The U.S. Bureau of Labor Statistics says that unemployment is 9.1% nationally and has held there for several months.  Michigan’s is over 15% and California and a couple of others are over 12%.  I read a blog by a man watching the stats in California and he said, “Counting people who are no longer collecting unemployment, never received unemployment because they didn’t qualify or people who are working part time just to have a little income – [the unemployment rate is] more like 19-22 percent.”

Well, this picture isn’t pretty and it is affecting so many areas of life.  Besides what we cannot buy it is hard on a marriage and it is difficult for kids who have been used to having whatever they need and most of what they want.  They will get over it but it should make those who are employed a little more grateful for their jobs.

SO, the real crux of my thinking today is about the wives of men who are doing whatever they can to hold onto their jobs and maybe taking a job that is less than they have had before.  I am fully aware that women are in the same boat but this post is being written out of concern for women’s responses to their husband’s changes in job situations.  Many  men are working longer hours and/or they may be bringing home less pay.  The job may not be in the same category as they used to work in.  These are humbling times.

I had a conversation with someone whose husband has kept his job but the number of hours he has to work is much greater.  She is feeling sorry for him because of the physical strain – and sorry for herself because she is alone a lot.  Another friend’s husband is also working the same job he’s had for years but the perks were cut back a couple of years ago and this year the responsibilities were rearranged.  Financially this was an advantage to his company but a disadvantage to their personal finances.  The stories go on and on.

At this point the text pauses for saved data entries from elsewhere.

Sucrose Metabolism in Staphylococcus aureus subsp. aureus MRSA252
Subsystem of Staphylococcus aureus subsp. aureus MRSA252 SEED model (ModelSEED/ProjectNotebooks), a genome-scale metabolic model of Staphylococcus aureus subsp. aureus MRSA252. It holds 3 reactions and 2 genes.

1. ATP:D-glucose 6-phosphotransferase (rxn01169), EC 2.7.1.1
   ATP + beta-D-Glucose ⇌ ADP + beta-D-Glucose 6-phosphate  (cytosol)
   Genes: peg.1538

2. UTP:alpha-D-glucose-1-phosphate uridylyltransferase (rxn00213), EC 2.7.7.9
   UTP + Glucose-1-phosphate ⇌ PPi + UDP-glucose  (cytosol)
   Genes: peg.2444

3. ATP:D-glucose 6-phosphotransferase (rxn00216), EC 2.7.1.1
   ATP + D-Glucose ⇌ ADP + D-glucose-6-phosphate  (cytosol)
   Genes: peg.1538
BiGGr 562_16323: Glycerophospholipid metabolism
Organism: Escherichia coli (genome 562.16323)
39 reactions and 11 genes.
The model file names no subsystems; reactions are grouped by the subsystem or pathway that their identifiers have in BiGG, VMH, KEGG or MetaCyc.

1. Glycerophosphodiester phosphodiesterase (Glycerophosphocholine) (GPDDA1), EC 3.1.4.2, 3.1.4.46
   choline alfoscerate + H2O => choline + sn-glycerol 3-phosphate(2-) + hydron  (cytosol)
   Genes: BPCIENNM_00427

2. CDP-diacylglycerol synthetase (n-C16:0) (DASYN160), EC 2.7.7.41
   CTP(4-) + hydron + 1,2-dihexadecanoyl-sn-glycerol-3-phosphate(2-) => CDP-dipalmitoyl-sn-glycerol(2-) + diphosphate(3-)  (cytosol)
   Genes: BPCIENNM_04193

3. CDP-Diacylglycerol pyrophostatase (n-C16:0) (CDAPPA160), EC 3.6.1.26
   CDP-dipalmitoyl-sn-glycerol(2-) + H2O => cytidine 5'-monophosphate(2-) + 2 hydron + 1,2-dihexadecanoyl-sn-glycerol-3-phosphate(2-)  (cytosol)
   Genes: BPCIENNM_00294

4. aldose reductase (acetol) (ALR4x)
   hydroxyacetone + hydron + NADH(2-) => (R)-propane-1,2-diol + NAD(1-)  (cytosol)
   Genes: BPCIENNM_04936

5. Phosphatidate phosphatase (n-C16:0) (PAPA160), EC 3.1.3.4
   H2O + 1,2-dihexadecanoyl-sn-glycerol-3-phosphate(2-) => 1,2-dipalmitoyl-sn-glycerol + phosphate  (cytosol)
   Genes: BPCIENNM_02915

6. diacylglycerol kinase (n-C16:0) (DAGK160), EC 2.7.1.107
   1,2-dipalmitoyl-sn-glycerol + ATP(4-) => ADP(3-) + hydron + 1,2-dihexadecanoyl-sn-glycerol-3-phosphate(2-)  (cytosol)
   Genes: BPCIENNM_04838

7. Glycerophosphodiester phosphodiesterase (Glycerophosphoinositol) (GPDDA5), EC 3.1.4.44
   1-(sn-glycero-3-O-phosphonato)-1D-myo-inositol + H2O => sn-glycerol 3-phosphate(2-) + hydron + myo-inositol  (cytosol)
   Genes: BPCIENNM_00427

8. Glycerophosphodiester phosphodiesterase (Glycerophosphocholine) (GPDDA1pp), EC 3.1.4.2, 3.1.4.46
   choline alfoscerate + H2O => choline + sn-glycerol 3-phosphate(2-) + hydron  (periplasm)
   Genes: BPCIENNM_01758

9. Glycerophosphodiester phosphodiesterase (Glycerophosphoinositol) (GPDDA5pp), EC 3.1.4.44
   1-(sn-glycero-3-O-phosphonato)-1D-myo-inositol + H2O => sn-glycerol 3-phosphate(2-) + hydron + myo-inositol  (periplasm)
   Genes: BPCIENNM_01758

10. Glycerophosphodiester phosphodiesterase (Glycerophosphoserine) (GPDDA3pp), EC 3.1.4.46
   sn-glycero-3-phosphoserine(1-) + H2O => sn-glycerol 3-phosphate(2-) + hydron + L-serine  (periplasm)
   Genes: BPCIENNM_01758

11. Glycerophosphodiester phosphodiesterase (Glycerophosphoglycerol) (GPDDA4), EC 3.1.4.46
   sn-glycero-3-phosphoglycerol(1-) + H2O => sn-glycerol 3-phosphate(2-) + glycerol + hydron  (cytosol)
   Genes: BPCIENNM_00427

12. Lysophospholipase L2 (2-acylglycerophosphoethanolamine, n-C14:0) (LPLIPAL2E140)
   PE(0:0/14:0) + H2O => glycerophosphatidylethanolamine + hydron + tetradecanoate  (cytosol)
   Genes: BPCIENNM_00198

13. Glycerophosphodiester phosphodiesterase (Glycerophosphoethanolamine) (GPDDA2), EC 3.1.4.2, 3.1.4.46
   glycerophosphatidylethanolamine + H2O => ethanolaminium(1+) + sn-glycerol 3-phosphate(2-) + hydron  (cytosol)
   Genes: BPCIENNM_00427

14. Phospholipase A1 (phosphatidylethanolamine, n-C16:0) (periplasm) (PLIPA1E160pp), EC 3.1.1.32
   H2O + 1,2-dihexadecanoyl-sn-glycero-3-phosphoethanolamine zwitterion => 2-hexadecanoyl-sn-glycero-3-phosphoethanolamine zwitterion + hydron + hexadecanoate  (periplasm)
   Genes: BPCIENNM_00194

15. Lysophospholipase L2 (2-acylglycerophosphoethanolamine, n-C18:0) (LPLIPAL2E180), EC 3.1.1.5
   2-octadecanoyl-sn-glycero-3-phosphoethanolamine + H2O => glycerophosphatidylethanolamine + hydron + octadecanoate  (cytosol)
   Genes: BPCIENNM_00198

16. 2-acyl-glycerophospho-ethanolamine acyltransferase (n-C18:0) (2AGPEAT180), EC 2.3.1.40
   2-octadecanoyl-sn-glycero-3-phosphoethanolamine + ATP(4-) + octadecanoate => adenosine 5'-monophosphate(2-) + 1,2-distearoylphosphatidylethanolamine zwitterion + diphosphate(3-)  (cytosol)
   Genes: BPCIENNM_01146

17. Phospholipase A1 (phosphatidylethanolamine, n-C18:0) (periplasm) (PLIPA1E180pp), EC 3.1.1.32
   H2O + 1,2-distearoylphosphatidylethanolamine zwitterion => 2-octadecanoyl-sn-glycero-3-phosphoethanolamine + hydron + octadecanoate  (periplasm)
   Genes: BPCIENNM_00194

18. Phosphatidate phosphatase (periplasmic, n-C14:0) (PAPA140pp)
   H2O + 1,2-dimyrsitoylphosphatidate(2-) => 1,2 ditetradecanoylglycerol + phosphate  (periplasm)
   Genes: BPCIENNM_02915

19. Phosphatidate phosphatase (periplasmic, n-C16:0) (PAPA160pp), EC 3.1.3.4
   H2O + 1,2-dihexadecanoyl-sn-glycerol-3-phosphate(2-) => 1,2-dipalmitoyl-sn-glycerol + phosphate  (periplasm)
   Genes: BPCIENNM_02915

20. Glycerophosphodiester phosphodiesterase (Glycerophosphoserine) (GPDDA3), EC 3.1.4.46
   sn-glycero-3-phosphoserine(1-) + H2O => sn-glycerol 3-phosphate(2-) + hydron + L-serine  (cytosol)
   Genes: BPCIENNM_00427

21. Lysophospholipase L1 (2-acylglycerophosphoglycerol, n-C18:0) (periplasm) (LPLIPAL1G180pp)
   1-octadecanoyl-sn-glycero-3-phospho-(1'-sn-glycerol)(1-) + H2O => sn-glycero-3-phosphoglycerol(1-) + hydron + octadecanoate  (periplasm)
   Genes: BPCIENNM_03861

22. Glycerophosphodiester phosphodiesterase (Glycerophosphoglycerol) (GPDDA4pp), EC 3.1.4.46
   sn-glycero-3-phosphoglycerol(1-) + H2O => sn-glycerol 3-phosphate(2-) + glycerol + hydron  (periplasm)
   Genes: BPCIENNM_01758

23. Lysophospholipase L1 (2-acylglycerophosphoglycerol, n-C16:0) (periplasm) (LPLIPAL1G160pp)
   1-hexadecanoyl-sn-glycero-3-phospho-(1'-sn-glycerol)(1-) + H2O => sn-glycero-3-phosphoglycerol(1-) + hydron + hexadecanoate  (periplasm)
   Genes: BPCIENNM_03861

24. Phospholipase A2 (phosphatidylethanolamine, n-C16:0) (periplasm) (PLIPA2E160pp)
   H2O + 1,2-dihexadecanoyl-sn-glycero-3-phosphoethanolamine zwitterion => 1-hexadecanoyl-sn-glycero-3-phosphoethanolamine zwitterion + hydron + hexadecanoate  (periplasm)
   Genes: BPCIENNM_00194

25. Lysophospholipase L1 (2-acylglycerophosphoethanolamine, n-C16:0) (periplasm) (LPLIPAL1E160pp)
   1-hexadecanoyl-sn-glycero-3-phosphoethanolamine zwitterion + H2O => glycerophosphatidylethanolamine + hydron + hexadecanoate  (periplasm)
   Genes: BPCIENNM_03861

26. Glycerophosphodiester phosphodiesterase (Glycerophosphoethanolamine) (GPDDA2pp), EC 3.1.4.2, 3.1.4.46
   glycerophosphatidylethanolamine + H2O => ethanolaminium(1+) + sn-glycerol 3-phosphate(2-) + hydron  (periplasm)
   Genes: BPCIENNM_01758

27. Lysophospholipase L1 (2-acylglycerophosphotidate, n-C18:0) (periplasm) (LPLIPAL1A180pp), EC 3.1.1.5
   1-stearoyl-sn-glycero-3-phosphate(2-) + H2O => sn-glycerol 3-phosphate(2-) + hydron + octadecanoate  (periplasm)
   Genes: BPCIENNM_03861

28. Lysophospholipase L1 (2-acylglycerophosphoethanolamine, n-C14:0) (periplasm) (LPLIPAL1E140pp)
   1-myristoyl-sn-glycero-3-phosphoethanolamine zwitterion + H2O => glycerophosphatidylethanolamine + hydron + tetradecanoate  (periplasm)
   Genes: BPCIENNM_03861

29. Lysophospholipase L1 (2-acylglycerophosphoglycerol, n-C14:0) (periplasm) (LPLIPAL1G140pp)
   1-tetradecanoyl-sn-glycero-3-phospho-(1'-sn-glycerol)(1-) + H2O => sn-glycero-3-phosphoglycerol(1-) + hydron + tetradecanoate  (periplasm)
   Genes: BPCIENNM_03861

30. Lysophospholipase L2 (2-acylglycerophosphoethanolamine, n-C16:0) (LPLIPAL2E160), EC 3.1.1.5
   2-hexadecanoyl-sn-glycero-3-phosphoethanolamine zwitterion + H2O => glycerophosphatidylethanolamine + hydron + hexadecanoate  (cytosol)
   Genes: BPCIENNM_00198

31. 2-acyl-glycerophospho-ethanolamine acyltransferase (n-C16:0) (2AGPEAT160), EC 2.3.1.40
   2-hexadecanoyl-sn-glycero-3-phosphoethanolamine zwitterion + ATP(4-) + hexadecanoate => adenosine 5'-monophosphate(2-) + 1,2-dihexadecanoyl-sn-glycero-3-phosphoethanolamine zwitterion + diphosphate(3-)  (cytosol)
   Genes: BPCIENNM_01146

32. Phospholipase A2 (phosphatidate, n-C16:0) (periplasm) (PLIPA2A160pp), EC 3.1.1.4
   H2O + 1,2-dihexadecanoyl-sn-glycerol-3-phosphate(2-) => 1-palmitoyl-sn-glycerol 3-phosphate(2-) + hydron + hexadecanoate  (periplasm)
   Genes: BPCIENNM_00194

33. Lysophospholipase L1 (2-acylglycerophosphotidate, n-C16:0) (periplasm) (LPLIPAL1A160pp), EC 3.1.1.5
   1-palmitoyl-sn-glycerol 3-phosphate(2-) + H2O => sn-glycerol 3-phosphate(2-) + hydron + hexadecanoate  (periplasm)
   Genes: BPCIENNM_03861

34. Lysophospholipase L1 (2-acylglycerophosphotidate, n-C12:0) (periplasm) (LPLIPAL1A120pp), EC 3.1.1.5
   1-lauroyl-sn-glycerol 3-phosphate(2-) + H2O => dodecanoate + sn-glycerol 3-phosphate(2-) + hydron  (periplasm)
   Genes: BPCIENNM_03861

35. Lysophospholipase L1 (2-acylglycerophosphoethanolamine, n-C12:0) (periplasm) (LPLIPAL1E120pp)
   PE(12:0/0:0) + H2O => dodecanoate + glycerophosphatidylethanolamine + hydron  (periplasm)
   Genes: BPCIENNM_03861

36. Phospholipase A2 (phosphatidylethanolamine, n-C18:0) (periplasm) (PLIPA2E180pp)
   H2O + 1,2-distearoylphosphatidylethanolamine zwitterion => 1-stearoyl-sn-glycero-3-phosphoethanolamine + hydron + octadecanoate  (periplasm)
   Genes: BPCIENNM_00194

37. Lysophospholipase L1 (2-acylglycerophosphoethanolamine, n-C18:0) (periplasm) (LPLIPAL1E180pp)
   1-stearoyl-sn-glycero-3-phosphoethanolamine + H2O => glycerophosphatidylethanolamine + hydron + octadecanoate  (periplasm)
   Genes: BPCIENNM_03861

38. diacylglycerol kinase (n-C14:0) (DAGK140)
   1,2 ditetradecanoylglycerol + ATP(4-) => ADP(3-) + hydron + 1,2-dimyrsitoylphosphatidate(2-)  (cytosol)
   Genes: BPCIENNM_04838

39. Phosphatidate phosphatase (n-C14:0) (PAPA140)
   H2O + 1,2-dimyrsitoylphosphatidate(2-) => 1,2 ditetradecanoylglycerol + phosphate  (cytosol)
   Genes: BPCIENNM_02915

Genes: BPCIENNM_00427, BPCIENNM_01758, BPCIENNM_00198, BPCIENNM_00194, BPCIENNM_01146, BPCIENNM_04193, BPCIENNM_02915, BPCIENNM_00294, BPCIENNM_04936, BPCIENNM_03861, BPCIENNM_04838
One subsystem of Path2Models BMID000000141769, a genome-scale metabolic model of Acetobacter pasteurianus IFO 3283-32: 6 reactions and 8 genes.
The model assigns no subsystems; reactions are grouped by the KEGG pathway of their KEGG reaction. Arrows are two-way because the pipeline did not curate directions.

- (6R)-5,10-methylenetetrahydrofolate + H2O + glycine <=> L-serine + (6S)-5,6,7,8-tetrahydrofolate in the intracellular. 5,10-Methylenetetrahydrofolate:glycine hydroxymethyltransferase (EC 2.1.2.1), encoded by APA32_19360 or APA32_24240.
- H2O + gamma-Glutamyl-beta-cyanoalanine <=> H(+) + 3-cyano-L-alaninate + L-glutamate in the intracellular. (5-Glutamyl)-peptide:amino-acid 5-glutamyltransferase (EC 2.3.2.2), encoded by APA32_00430 or APA32_02770 or APA32_12980.
- H2O + gamma-glutamyl-beta-aminopropiononitrile <=> β-aminopropionitrile + L-glutamate in the intracellular. gamma-Glutamyl-beta-aminopropiononitrile amidohydrolase (EC 2.3.2.2), encoded by APA32_00430 or APA32_02770 or APA32_12980.
- formamide + H2O <=> NH4(+) + formate in the intracellular. Formamide amidohydrolase (EC 3.5.1.49), encoded by APA32_01550.
- NH4(+) + L-aspartate(1-) <=> L-asparagine zwitterion + H2O in the intracellular. L-Asparagine amidohydrolase (EC 3.5.1.1, 3.5.1.38, 3.5.5.4), encoded by APA32_15480 or APA32_17360.
- H(+) + diphosphate(3-) + AMP + L-asparagine zwitterion <=> NH4(+) + ATP + L-aspartate(1-) in the intracellular. L-aspartate:ammonia ligase (AMP-forming) (EC 6.3.1.1, 6.3.5.4), encoded by APA32_15480 or APA32_17360.

Genes: APA32_15480, APA32_17360, APA32_19360, APA32_24240, APA32_00430, APA32_02770, APA32_12980, APA32_01550

Subsystem: Cyanoamino acid metabolism
# Nicotinate and nicotinamide metabolism - Vibrio sp. D3
KEGG pathway vii00760
Organism: Vibrio sp. D3 (Prokaryotes > Bacteria > other Gammaproteobacteria > Vibrio)
Only part of this genome's gene assignments is listed here.
Class: Metabolism > Metabolism of cofactors and vitamins

NAD biosynthesis, aspartate => quinolinate => NAD (module M00115, partly present):
(1) L-Aspartate => Iminoaspartate. Reaction R00481 or R07410 or R07407. No gene of this genome is placed on this step.
(2) Iminoaspartate => Quinolinate. Quinolinate + 2 H2O + Orthophosphate <=> Iminoaspartate + Glycerone phosphate (R04292, EC 2.5.1.72). Catalysed by quinolinate synthase: nadA (ACHFJ9_13365).
(3) Quinolinate => Nicotinate D-ribonucleotide. Nicotinate D-ribonucleotide + Diphosphate + CO2 <=> Quinolinate + 5-Phospho-alpha-D-ribose 1-diphosphate (R03348, EC 2.4.2.19). Catalysed by nicotinate-nucleotide pyrophosphorylase (carboxylating): nadC (ACHFJ9_20000).
(4) Nicotinate D-ribonucleotide <=> Deamino-NAD+. Reaction R03005. No gene of this genome is placed on this step.
(5) Deamino-NAD+ => NAD+. ATP + Deamino-NAD+ + Ammonia <=> AMP + Diphosphate + NAD+ (R00189, EC 6.3.1.5). Catalysed by NAD+ synthase: nadE (ACHFJ9_07005).

Further reactions:
* Nicotinate D-ribonucleotide <=> Nicotinate. Nicotinate D-ribonucleotide + Diphosphate + ADP + Orthophosphate <=> Nicotinate + 5-Phospho-alpha-D-ribose 1-diphosphate + ATP + H2O + H+ (R01724, EC 6.3.4.21). Catalysed by nicotinate phosphoribosyltransferase: pncB (ACHFJ9_03720).
* Nicotinate D-ribonucleotide => Nicotinate D-ribonucleoside. Nicotinate D-ribonucleotide + H2O <=> Nicotinate D-ribonucleoside + Orthophosphate (R03346, EC 3.1.3.5). Catalysed by 5'/3'-nucleotidase: surE (ACHFJ9_20220); 5'-nucleotidase / UDP-sugar diphosphatase: ushA (ACHFJ9_11840), ushA (ACHFJ9_13940).
* Nicotinate D-ribonucleoside <=> Nicotinate. Nicotinate D-ribonucleoside + Orthophosphate <=> Nicotinate + alpha-D-Ribose 1-phosphate + H+ (R02295, EC 2.4.2.1). Catalysed by purine-nucleoside phosphorylase: deoD (ACHFJ9_06545), deoD (ACHFJ9_19570).
* Deamino-NAD+ => Nicotinate D-ribonucleotide. Deamino-NAD+ + H2O <=> AMP + Nicotinate D-ribonucleotide (R03004, EC 3.6.1.22, 3.6.1.9). Catalysed by NAD+ diphosphatase: nudC (ACHFJ9_22240); nucleoside triphosphate diphosphatase: mazG (ACHFJ9_20255).
* NAD+ => Nicotinamide D-ribonucleotide. NAD+ + H2O <=> AMP + Nicotinamide D-ribonucleotide (R00103, EC 3.6.1.22, 3.6.1.9). Catalysed by NAD+ diphosphatase: nudC; nucleoside triphosphate diphosphatase: mazG.
* NAD+ => NADP+. ATP + NAD+ <=> ADP + NADP+ (R00104, EC 2.7.1.23). Catalysed by NAD+ kinase: nadK (ACHFJ9_11280).
* NAD+ <=> NADP+. NADPH + NAD+ <=> NADP+ + NADH (R00112, EC 1.6.1.1). Catalysed by NAD(P) transhydrogenase: sthA (ACHFJ9_22395).
* NAD+ => Nicotinamide. NAD+ + Histone N6-acetyl-L-lysine + H2O <=> Nicotinamide + Histone-L-lysine + O-Acetyl-ADP-ribose + H+ (R10633, EC 2.3.1.286). Catalysed by NAD-dependent protein deacetylase/lipoamidase: cobB (ACHFJ9_15435).
* NAD+ => Nicotinamide. NAD+ + Protein N6-acetyl-L-lysine + H2O <=> Nicotinamide + Protein lysine + O-Acetyl-ADP-ribose + H+ (R10634, EC 2.3.1.286). Catalysed by NAD-dependent protein deacetylase/lipoamidase: cobB.
* NAD+ <=> NADP+. NADPH + NAD+ + H+ <=> NADP+ + NADH + H+ (R13176, EC 7.1.1.1). Catalysed by proton-translocating NAD(P)+ transhydrogenase subunit beta: pntB (ACHFJ9_00980).
* Nicotinamide D-ribonucleotide => Nicotinate D-ribonucleotide. Nicotinamide D-ribonucleotide + H2O <=> Nicotinate D-ribonucleotide + Ammonia (R02322, EC 3.5.1.42). Catalysed by nicotinamide-nucleotide amidase: pncC (ACHFJ9_20195).
* Nicotinamide D-ribonucleotide => Nicotinamide-beta-riboside. Nicotinamide D-ribonucleotide + H2O <=> Nicotinamide-beta-riboside + Orthophosphate (R02323, EC 3.1.3.5). Catalysed by 5'/3'-nucleotidase: surE; 5'-nucleotidase / UDP-sugar diphosphatase: ushA.
* Nicotinamide-beta-riboside <=> Nicotinamide. Nicotinamide-beta-riboside + Orthophosphate <=> Nicotinamide + alpha-D-Ribose 1-phosphate (R02294, EC 2.4.2.1). Catalysed by purine-nucleoside phosphorylase: deoD.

Christian wives, do you think God is unaware?  Has all this happened so that we will be personally inconvenienced?  Is anger with our husbands going to help our marriages for a minute?  Is disappointment with a new job going to show respect to the man who has loved and cared for you for years?   

Several years ago my husband took a new job and – for reasons beyond his control – had to start working long hours – ridiculously long hours.  Our kids were out of the house and it was a lonely time for me.  I started to listen to lies like, “If he loved you he wouldn’t work these hours.”  “If he really cared about you he would just tell them he needs to go home.”  “A real Christian man would never leave his wife for this many hours.”   I’m sure I was a joy to come home to!!

IN my study of the scripture during this time God showed me a truth.  The truth was from 2 Corinthians 12:9, “My grace is sufficient for you.”  And so it was.  I started to counter my untrue thoughts with true ones.  “My husband has always worked hard and cared about me.”  “He would not do this if it wasn’t necessary.”  When he is here he is devoted and loving.”  God will never leave me nor forsake me.  He will be sufficient if I turn to Him.   

It took a few days of praying and reminding myself of the truth about my husband and my God, but the resentment toward my husband went away.  I am sure it was a lot easier to come home again!  

I was so happy this lady who talked to me could see that her husband was doing what he needs to do to keep his job in an economy that doesn’t promise anything new and better if he left the one he has.  My fear is for the marriage of that woman who wants to complain because, in a difficult economy, her husband isn’t living up to her expectations.  She is unhappy with the hours, the pay, or the kind of job her husband has taken.  The lie that we believe is, “things can be like they always have been.”  The truth to replace that lie is that, unless the economy improves drastically soon, “any job is a good job.”   

An excellent wife who can find?  She is far more precious than jewels. The heart of her husband trusts in her, and he will have no lack of gain. She does him good, and not harm, all the days of her life.  Proverbs 31:10-12   

I think the questions every wife needs to answer are, “How can I encourage and respect my husband given the current set of circumstances?”  “How can I do him good and not harm?”